What is needed>
Quote the entries below from the line with "- SLC37A4 (solute carrier family 37 member 4)" through the line with "CRCGN016_MCF10A.TP53.M_24H:P20", both ends included, and only those lines.

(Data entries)
....
Set: LJP005 HCC515 24H-AS-601245-1.11
Species: Homo sapiens
Database: Enrichr library LINCS L1000 Chem Pert
Set type: genes differentially expressed after treatment with a drug or compound
Resource: https://clue.io/

Up-regulated or higher (103):
PLEKHB2 CD163 SPRR1A CA12 ADM PLAUR JCHAIN SFN UGDH IDS SPRR2B EML3 MAFB IL1RN MTSS1 MMP9 ACP3 IGKC GEM LPL CCL20 KDM7A APOD CHST2 RELB
SPP1 CHI3L1 GABRE ARG2 CNPY3 AQP3 CALML5 VEGFA PLTP AUTS2 SERPINB2 H1-2 ACSL1 SDC2 KRT16 SLC5A3 SLC11A2 PTGDS KLK11 ATP6V0E2 AOC1 FN1 COCH MAOA IFI30
NDRG1 COLEC12 A2M SPRR1B H4C8 SDC4 SELENOP WDR7 TIPARP RNASE1 KRT6A TNC SLC16A7 RTN4 PCP4 PI3 LMO3 C5AR1 NCF2 LGALS8 PTX3 JAG1 CCL2 SHTN1 FUCA1
METRN CTSB KRT14 S100A2 GPX3 PLA2G2A ADAMDEC1 PHLDA2 PSAP PMP22 LTF ALDH3A2 HBB CD14 FCGBP CTSL DPP4 PIK3R3 MKNK1 PLIN2 EMP3 MPP1 H2BC21 COL6A2 SELENBP1
GSTM3 KLK5 CXCL8

Down-regulated or lower (73):
- ACTA2 (actin alpha 2, smooth muscle)
- ADH1B (alcohol dehydrogenase 1B (class I), beta polypeptide)
- AGR2 (anterior gradient 2, protein disulphide isomerase family member)
- AHR (aryl hydrocarbon receptor)
- AMIGO2 (adhesion molecule with Ig like domain 2)
- ANXA10 (annexin A10)
- BDNF (brain derived neurotrophic factor)
- BEX3 (brain expressed X-linked 3)
- C7 (complement C7)
- CCP110 (centriolar coiled-coil protein 110)
- CD44 (CD44 molecule (IN blood group))
- CDK4 (cyclin dependent kinase 4)
- CEACAM6 (CEA cell adhesion molecule 6)
- CEP15 (centrosomal protein 15)
- COL1A1 (collagen type I alpha 1 chain)
- COMMD4 (COMM domain containing 4)
- CXCL12 (C-X-C motif chemokine ligand 12)
- DALRD3 (DALR anticodon binding domain containing 3)
- DENND2D (DENN domain containing 2D)
- DKK3 (dickkopf Wnt signaling pathway inhibitor 3)
- EIF5 (eukaryotic translation initiation factor 5)
- EMG1 (EMG1 N1-specific pseudouridine methyltransferase)
- ERI2 (ERI1 exoribonuclease family member 2)
- FBLN5 (fibulin 5)
- GABRP (gamma-aminobutyric acid type A receptor subunit pi)
- GAS1 (growth arrest specific 1)
- GATD3 (glutamine amidotransferase class 1 domain containing 3)
- GNA15 (G protein subunit alpha 15)
- HLA-DQA1 (major histocompatibility complex, class II, DQ alpha 1)
- IFT27 (intraflagellar transport 27)
- IGF1 (insulin like growth factor 1)
- IMPDH2 (inosine monophosphate dehydrogenase 2)
- IRS1 (insulin receptor substrate 1)
- KRT7 (keratin 7)
- KYNU (kynureninase)
- LMO2 (LIM domain only 2)
- MARCKS (myristoylated alanine rich protein kinase C substrate)
- MRPL12 (mitochondrial ribosomal protein L12)
- MRPL17 (mitochondrial ribosomal protein L17)
- MRPS16 (mitochondrial ribosomal protein S16)
- MYBPC1 (myosin binding protein C1)
- NIPSNAP1 (nipsnap homolog 1)
- OSBPL1A (oxysterol binding protein like 1A)
- OXLD1 (oxidoreductase like domain containing 1)
- P2RX5 (purinergic receptor P2X 5)
- PCSK1N (proprotein convertase subtilisin/kexin type 1 inhibitor)
- PIGP (phosphatidylinositol glycan anchor biosynthesis class P)
- PLS3 (plastin 3)
- PRIM1 (DNA primase subunit 1)
- PROM1 (prominin 1)
- PSPH (phosphoserine phosphatase)
- PTGIS (prostaglandin I2 synthase)
- PYCARD (PYD and CARD domain containing)
- RAD51AP1 (RAD51 associated protein 1)
- RECK (reversion inducing cysteine rich protein with kazal motifs)
- RFC2 (replication factor C subunit 2)
- RFC5 (replication factor C subunit 5)
- RNASEH2A (ribonuclease H2 subunit A)
- RPA3 (replication protein A3)
- SCYL3 (SCY1 like pseudokinase 3)
- SERPINE2 (serpin family E member 2)
- SGCE (sarcoglycan epsilon)
- SLC37A4 (solute carrier family 37 member 4)
- STRA13
- TAF10 (TATA-box binding protein associated factor 10)
- TCFL5 (transcription factor like 5)
- TFPI2 (tissue factor pathway inhibitor 2)
- THBS2 (thrombospondin 2)
- TPBG (trophoblast glycoprotein)
- TPM1 (tropomyosin 1)
- TPM2 (tropomyosin 2)
- XBP1 (X-box binding protein 1)
- YWHAE (tyrosine 3-monooxygenase/tryptophan 5-monooxygenase activation protein epsilon)
CRCGN016_MCF10A.TP53.M_24H:P20
Homo sapiens, Harmonizome dataset Carcinogenome Chemical Perturbation Carcinogenicity Signatures

o,o-dimethyl s-[2-(methylamino)-2-oxoethyl] dithiophosphate 33.68 um perturbation at 24 h in MCF10A.TP53.M (Carcinogenome)

Set type: small molecule perturbation
Association: gene-small molecule perturbation associations by differential expression of gene following small molecule perturbation
Measurement: gene expression by L1000 assay

Increased expression (1000):
E2F2, MAMLD1, COMP, SPINT4, UGDH, PRDM5, KCNQ4, PARD6B, GABRQ, CCL1, PDE6A, PRKCE, BTN1A1, CDH20, BTNL3, FN3K, LGMN, SLC9A3, ZNF385D, MELTF, CCDC82, OSBPL7, KCNJ9, MTSS2, EDDM3B,
TSPAN6, TSPO2, SSTR1, PDE11A, SEMA7A, GDF5, NPY4R2, APBA1, CRHR2, H1-1, SHH, GTF2IRD2B, CCDC177, MTM1, QPCTL, EMC10, AKAP3, CACNA1B, PRRG3, HKDC1, COLQ, TAS2R4, AIRE, NKX6-1, DOCK5,
ASIC4, CACNB4, TREH, PIWIL2, CHRM5, ADCYAP1R1, TAS2R13, C5, KCNG2, CCDC170, ZBTB7B, S1PR2, EYA3, PRDM8, ADAM7, IL36A, ERN1, CCNK, CBL, ADAM30, HIC1, APOL5, SPATA31A3, FBXO24, SIPA1L1,
MGAM2, ASB4, PRAMEF26, KCNH4, RFX4, CNGA3, CD5, SP4, CCDC70, PCDHGA1, PCDHGB5, TPSD1, RASSF8, CASR, BRS3, PLSCR2, DTNB, AGR2, CRISP1, CHRNB3, OR5I1, ELSPBP1, BZW2, KRT35, TEC,
RCVRN, NYX, SLC14A2, MROH7, CBARP, OR3A3, PROP1, OMP, PLEKHA2, ARSJ, MDM4, MS4A2, EPCIP, DDX4, USP27X, WDR4, KRT36, FAM90A1, JPH2, DRD4, ADAMTSL4, POU3F3, GSTT4, CIITA, SLC30A10,
GJA8, GABRA3, OR1E2, MLLT1, CACNG2, HNF4G, TMLHE, ANKRD37, GJA3, MED31, PTPRJ, GRIA3, KCNA10, LRRC3, CDKL5, HEYL, ZNF280B, DGKG, CYP3A43, MYH13, OR1D4, CACNG1, CDON, MPIG6B, MYH7B,
RASA3, LALBA, ZNF124, VPS11, GJD2, SLC5A2, RFX1, NDUFAF7, OR2J3, TRAIP, SLC24A4, CASS4, EDN2, ALX4, OR7A17, ADPRH, GAST, SYTL3, CNTN6, OR10H2, LRIT1, RSPH6A, HTR1B, APOBEC3F, MTNR1B,
BARX2, OBSCN, EFR3B, PRH1-TAS2R14, CCT8L2, AANAT, IHH, SIGLEC5, IKZF3, CASP2, ATF7, CHRND, DEFB126, KRTAP2-3, CRYBA4, HIVEP3, FGF22, LOC124903372, AGRP, HS3ST3B1, ZNF221, OR3A1, NTN1, ARHGAP24, RBMXL2,
TRHR, GHRHR, GABRB2, CEACAM4, GPR12, SIDT1, CABP5, NMBR, EPB41L5, KRT37, GPR132, CATSPERG, KCNC3, KCNH1, IL5RA, IKZF4, LOC124900193, TOPBP1, DAO, CNGA1, PHAF1, HOXA2, SMCP, FASLG, OR10H3,
GPR31, HAVCR1, RAB40C, RXFP3, VIL1, OR1G1, ZSCAN2, MYO1A, POU3F4, GFRA2, GJA5, PACC1, KMT2D, H2BC6, AMHR2, GPR75, RRAGB, GRIK3, EDDM3A, CYLC2, MAGEC3, TSSK1B, RPE65, ABI3BP, PKLR,
DDX51, ZNF136, ODAD2, TDRKH, NCR1, CHRNE, EDA2R, TUBA8, GRM2, KCNQ3, SLITRK2, CHRNA4, BMP15, UGT8, SYNGR4, GUCY2C, COQ8B, CCNT1, CA6, PIWIL1, GUCA1B, PCDHGC3, PAX7, TLX3, KCNK2,
GATA1, ADAMTS6, GNG13, TMOD2, USH2A, FRS3, DOT1L, DIXDC1, TLR6, KRT86, GPR3, CAPN11, MAPK4, TRPV4, TG, KCNV2, SLC6A7, RELB, GPR173, ZKSCAN8, PPP1R2C, PTPN21, ASGR2, LGALS13, RUNX2,
FAM76A, DNAAF3, GPR50, BCL2L14, TNK1, GRK1, PRLR, DDO, ANKRD34C, SOX30, ZXDA, GRM1, LRRTM2, SLC22A11, MAP3K19, CCKAR, TRPM6, SIGLEC9, SLC13A2, GPT, ADGRB1, AMELY, LTK, COL11A2, TMEM143,
CST8, LMTK2, KCNE1, MGAT4C, GUCA2A, CEMIP2, ANP32D, HOXB8, ADCY10, ZHX2, NMUR1, MYO3A, SEC14L4, KRT38, MAFK, ATXN3L, MINDY1, KSR1, SESN1, NOL10, SPAM1, B3GALT5, ZIC4, HDAC11, OR11A1,
ATP10A, PCDHGA3, SCRG1, BCL2L10, HTR3B, GP6, TEF, DCHS2, BTNL2, NKX2-8, KCNA3, OR2S2, PER2, MAGIX, KLK15, GHR, SPTA1, BPY2B, RGN, CD72, IKZF2, KCNJ10, GPR52, EXTL1, MBNL3,
UNC93A, TBCEL, EAPP, SMR3A, OPRL1, PXDNL, DGKI, TUB, SRY, GPX5, TRPC7, KLHL29, ZNF493, CCDC30, DSCAM, TESK2, ADAMTS7, PADI4, GCM1, YIF1B, MNMIP1, DEPDC5, CDADC1, ONECUT1, CADM1,
KLF15, RASGRF1, AIPL1, RAPSN, DRC11, GPR68, CCIN, OVOL3, ADAM18, INSRR, CPLANE2, PAPPA2, LGI2, PITX3, PF4V1, LHX5, TAF4B, OR2J2, PTGS2, PLA2G2E, ZNF442, CLUL1, ZNF34, TBX5, INSL6,
SOX14, ST8SIA5, ATP7A, RMND1, HAS2, SOX21, USH1C, RHD, KREMEN2, PSPN, CCDC134, TEX28, CCDC57, CHRM2, AVPR1A, TAS2R16, VPS50, IMPG2, OR10J1, MATN1, H2BC11, CFAP74, BTNL8, ROM1, CMKLR1,
NRL, CHRM4, OR7A10, SLC28A2, ZNF197, TULP2, LOC102723996, PRM2, SCN8A, TAS2R3, LOC107987479, SNAI1, SLC5A7, CCN3, ONECUT2, MCF2, COL8A1, KLF8, TACR3, KANSL3, FGF8, ATP8B3, DNAJB2, VIPR2, ZFPM1,
MTA2, TRIM10, OR2B6, GPR25, IRF2, OLAH, RGSL1, GP5, OR2F2, MRM1, CD8A, ZNF443, SYNC, NEUROG1, ATXN7L1, NPBWR2, LRCH1, THRA, PTGDR2, SERPINA4, TAF13, CNNM1, SLC22A13, NTN3, HLA-DOA,
ENPP1, GABRA6, PAPOLB, PCDHGA11, IRGC, FAM117A, KCNA2, GPR22, POFUT2, GHSR, PRAMEF13, ADAM20, GRIN2D, FGF6, AGTR2, TCP10L, CRYGA, KLRG1, APOA2, PTGIR, ZNF507, GFRA4, CYP2W1, AMOT, UGT2B28,
EDEM1, ROBO4, NECTIN1, MFAP3L, NTRK1, SLC6A13, LFNG, PYHIN1, LCT, OR10C1, COL19A1, ACADS, ACSL5, CA5A, KIF25, GNAT2, PAX4, TRIM46, OR2H1, ACTL7B, FOXH1, TAF1, HNF1A, LATS1, P2RY4,
BCL2, TTC39A, TRPM3, EVC, CYSLTR2, CACNA1F, KRTAP5-2, FAM13C, PPFIA4, ZBTB33, ASH1L, ZNF154, BFSP2, PITPNM3, XYLB, CACNA1E, NPHP1, GRIK4, CLCN2, KCNJ6, IL22, UBQLN3, CRYBA2, POM121L2, ITPKA,
IFNA21, GRID2, NPAP1, NFKB2, KLRD1, PDCD4, LHX3, PDE7B, EFNA2, SPMAP2, GLRA2, ADAM21, LOC100996750, GALR3, OCM2, PDE4D, ZNF660-ZNF197, ZNF343, AGFG2, SZT2, RAB40A, RPGRIP1, CEND1, CDCA4, MEGF8,
GFRA3, MMP27, HID1, COL13A1, RGL4, PSORS1C1, TMEM260, GUCA2B, CLDN11, ZNF816, GABRG3, FAM110B, P2RY6, RAPGEF1, DUSP21, SLC35E3, FOXI1, NRSN2, OR1F1, KISS1, ANXA13, GJB1, CIAO3, PEX5L, SPDEF,
SKI, TESPA1, SLC2A4, NRG2, CAMKMT, CCL16, HMX1, LMO1, FOXE3, ADAM29, CNKSR2, KCNJ13, ADGRE3, CD7, OPN1MW3, DLGAP1, PCDHB1, PLEKHG5, MTMR7, RENBP, TMPRSS5, SEMA4G, CHRNB4, TTC22, LOC124906741,
RBBP5, STON1-GTF2A1L, PPP1R37, DNAJC22, GZMH, KCNB2, ST7L, PDHA2, B3GALT1, DRD5, OR3A2, SCN5A, OR7C1, MRPS18C, PTCD2, PPARA, PCDHA2, IRS4, SPIN2A, OR10H1, ANKH, CDY1, FAM53B, CT55, TMEM101,
ALPG, LGALS12, ZNF780B, CEACAM21, ZNF225, MC3R, ODF1, PCDHGA8, NOX3, SGK3, CRB1, UCP3, KCNJ5, GJB4, SGCB, CXCL3, P2RX2, TRIM3, GJC2, NOPCHAP1, OR1A2, ACSBG2, TRPC5, AFF3, NABP1,
CAMK2A, ZNF556, SOX3, GUCY2F, CA7, NGB, TNFRSF10D, KDM5A, BMP10, CNTNAP1, SCIN, CCR3, SEMG2, NOVA2, CALY, OR2W1, SUV39H2, CD244, MPL, KRT9, DRD3, SMPD1, ZNF696, HCRTR1, NEU3,
IFNA5, CNTFR, FOXD3, PPM1D, SPATA31C1, UST, TCEANC2, IFNW1, PAX6, H2BC3, INKA2, DPP4, FGF16, KCNA1, PTTG2, CRYGC, MYLK, APOBEC2, PIBF1, LIM2, RARA, C5AR2, HTR4, THOC6, ZNF157,
GML, GPR135, ANKS1B, GSC2, NHERF4, GRAPL, DLX6, NRCAM, TTPA, GNAT1, GNRH2, BCAN, RDH8, IKBKE, GNRHR, NTNG2, SLC26A1, PDE12, IL36R, PPEF2, WRNIP1, TSBP1, FOXRED2, NR2E3, PNRC2,
CCL27, PRMT7, ZP2, ESR1, SPIB, WDR62, SLC25A30, DAGLA, SCRT1, PHEX, SLC6A5, CYP4F2, THRB, CTNND2, ENTHD1, TEX12, SCN10A, MC2R, ATP1B4, CTAGE1, A1CF, DPP6, ADGRG3, RRH, DLGAP2,
INCENP, SLC25A31, HTR1D, ARR3, KLF12, NCAPH2, ANKRD28, LOC122526780, KHK, ADAM11, PIGA, OPN1SW, PDK4, KRT34, RBMY1J, ADCYAP1, MMP24, PRKCG, MCF2L2, CEP41, LY6G5C, MAP7D3, B3GNT4, FOXC2, NTF3,
KNL1, HTR5A, NANOS1, PTCRA, FCAR, KRT83, HERC3, IFT22, KRT3, SARDH, NTM, CALCA, SIGLEC6, TLL2, CHRNA10, PMFBP1, TNP2, HOXC11, EPB41, PRAMEF12, MYBL1, HROB, GALR2, VCPIP1, FAM135A,
SYNE1, MSI1, DNAJA4, ACOXL, IL1RAPL2, OR1D2, LAMB4, ACRV1, DCPH1, ASGR1, ZNF682, LUC7L, PCYOX1, KRTAP1-3, PDZD7, SRBD1, COL11A1, SULT1E1, CER1, PCDHB12, RAB30, LINC02854, KCNAB3, MCPH1, TSSK2,
ZFR2, SLC24A1, ZNF821, LIPC, ZNF471, PIAS1, PFKL, PRKN, ADM2, SLC16A8, SIGLEC8, PCDHB8, CWF19L1, GRTP1, RAX, A4GNT, UGT2A3, HAAO, NRF1, PURG, EVX1, NCR2, TSPAN2, WNT1, NR1I3,
SSX3, CALCRL, BCO1, CLEC4E, ADAMTS13, ADRA1A, POU6F2, ZNF549, HNRNPUL2, HNRNPCL1, NME8, ATP2B3, LILRA1, OR2B2, IL12A, CBX2, CHRNG, GRIN2B, DRP2, NEURL1, PRELP, CCL15, ADAM22, EXOG, DCUN1D4,
SLC1A7, TCP11, CPLX2, ATP9B, CD28, ANGPTL7, BSN, RGS9BP, HPSE2, HOXA4, ACSM3, GTPBP10, SPATA1, METTL2A, TULP4, ZSCAN16, CTNNA3, LINC02210-CRHR1, SLC8A1, AGBL3, CHD6, OXT, CCL24, MTNR1A, FSHR,
DDI2, TNP1, LNPEP, EMX1, JPH3, DNASE1L2, ST8SIA4, LMX1B, ZNF81, IL12RB2, SLC17A4, AP4E1, IL9, TBX10, KANSL1L, CNPY3, CFAP68, TLN2, ZBTB7C, DCAF4, PFKFB4, ABCB11, CA5B, IL12RB1, TM4SF5,
GLP1R, ACTL7A, EDA, TAF7L, PRR14L, HOXC5, SEMG1, AKAP5, RPGR, PIGZ, SSTR5, SCT, HCN2, ABCC9, IL21, TAAR2, VAV3, SEMA6D, USP7, DYRK1A, OVGP1, GJA9, PBOV1, SMPDL3B, PCDHGA10

Decreased expression (347):
GOLT1B, CIAPIN1, TXNDC9, DDIT4, MSN, COQ9, TKT, UQCR11, MT1X, CDK4, GDF15, PSMD2, YIF1A, SGK1, TARS1, COX6C, BLCAP, TNIP1, BABAM1, UQCRQ, COG7, ETFB, ATP6V0B, COX8A, COG2,
TUBA4A, ATP5F1E, TARBP1, CDC25B, CDC45, RUVBL1, RABEPK, CCND3, MT2A, SDHB, NDUFS8, DNM1L, NUP85, PARP1, PSMB4, PLK1, BASP1, TUFM, COTL1, AKT1, CIAO2B, MICALL1, UCK2, KRT14, JPT1,
RNF187, POLD4, CLNS1A, AARS1, BAG3, COX5A, ATOX1, MSMO1, FABP5, VIM, UQCR10, LDHB, STUB1, CD81, S100A8, NDUFB1, CLTC, C2CD5, NXN, TCERG1, ANXA2, ECH1, NDUFA3, DHRS7, FAH,
MTX2, LHFPL6, PSMA3, PMM2, ANXA8L1, ORMDL2, SEC16A, NDUFB4, TRIP6, CNIH4, ERCC3, SEC61A1, HMGCS1, SYNGR2, STOML2, AAR2, MZT2B, CCNB2, LAMTOR2, CCNB1, GSTP1, CHCHD2, PPP2R1A, PLOD3, ARPC5L,
NDUFV1, NSDHL, SMARCAL1, HARS1, MTX1, NELFCD, TFG, NAE1, HSD17B10, OXA1L, S100A9, ABCF3, DSG2, EMC6, DYNLT3, GNG5, SH3D19, MZT2A, CLPP, ATP5MC3, CCT5, LGALS3BP, ATP5F1B, ATP5PD, MOGAT1,
NFKBIA, HSP90AB1, MAP7D1, TRIM28, DNAJC7, BMAL2, LAP3, MRPS16, VPS4A, IST1, ERGIC2, ARPC1B, MVP, DYNLRB1, PCNA, VMP1, PGM1, PSMB7, TATDN2, C1QBP, SLIRP, NDUFB2, DDB2, LIMA1, SLC25A11,
MYC, COPZ1, COX7B, GGCT, TMEM147, MFN1, DUS1L, RAB5IF, KIF14, UROS, HSPB1, NME2, DCTD, BOLA2B, PPT2, AIMP2, DERA, INTS13, PIEZO1, ACTN4, NTAQ1, LARP1, GABRE, MDH1, PSMD8,
IARS1, SERPINB6, LSM8, PTOV1, POP7, PLAT, TMEM208, NDUFA8, B4GALT3, MRPL12, CTSL, NACC2, NDUFA1, NIT2, TUBB6, RARS1, LDHD, VAT1, GGNBP2, PSME1, PPP1CA, APOO, SRFBP1, CCL22, MKNK1,
GARS1, FSTL3, PHB2, NIPSNAP1, MRPL24, CBR1, FHOD1, MGLL, TSPAN3, POLR2I, FASTKD5, BEX3, RPIA, UBE2NL, DNAJA3, TMCO1, CYCS, HACD3, GRN, SLC61A1, IGFBP7, DCTN4, HMG20B, MLF2, LMO2,
MRPS2, YARS2, PGAM4, SEC61G, RPN2, NDUFB3, RUSC1, PSMD14, VBP1, RABAC1, SAMM50, KRT17, SLC1A5, MGST3, PSMA5, PSMC4, PCDHB16, DEFB1, LRP10, CNPY2, SSNA1, JTB, HINT1, DHX30, PHLDA3,
PSMB2, ACOT9, GFUS, S100A4, SREBF1, UBE3C, METTL9, FSTL1, ZDHHC24, CLCA2, CBX3, DNAJB1, GPS1, MAP2K1, RHOA, MCTS1, RPL26L1, RAB38, PRDX1, FIS1, PFN1, MRPL34, INPP5E, TBCB, MAPK13,
SRMS, MRPS7, PARL, AQP3, KARS1, CAPNS1, HSPBP1, FIBP, CEBPB, TIMP1, NRDC, NEDD8, GDE1, HSPA8, TUBA1C, PPP2CA, SRSF9, NPLOC4, CYB5A, EEF1A2, COX17, CEBPA, LYPLA1, SERPINB4, F3,
NDFIP1, DHCR7, ACOT7, TUBG1, CRTC3, PSMB5, MRPL18, NDUFB11, ATP6V1G1, IGFBP2, PUF60, SLC25A46, UQCRC1, DRAP1, GNB2, PIK3R4, M6PR, TMEM258, MCUR1, ARL10, ACO2, LSM5, MID1IP1, IDI1, ADAR,
POLR2G, CCT3, DYNC1I2, DOLK, SPCS1, RBM4, SIGMAR1, DNAJA1, PALLD, RPN1, KRT18, HSPD1, ITIH5, CARM1, ATRAID, FAM50A, TOMM6, SPRR1B, GNAS, ZNF106, MRPL3, MMP10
....
Answer space>
- SLC37A4 (solute carrier family 37 member 4)
- STRA13
- TAF10 (TATA-box binding protein associated factor 10)
- TCFL5 (transcription factor like 5)
- TFPI2 (tissue factor pathway inhibitor 2)
- THBS2 (thrombospondin 2)
- TPBG (trophoblast glycoprotein)
- TPM1 (tropomyosin 1)
- TPM2 (tropomyosin 2)
- XBP1 (X-box binding protein 1)
- YWHAE (tyrosine 3-monooxygenase/tryptophan 5-monooxygenase activation protein epsilon)
CRCGN016_MCF10A.TP53.M_24H:P20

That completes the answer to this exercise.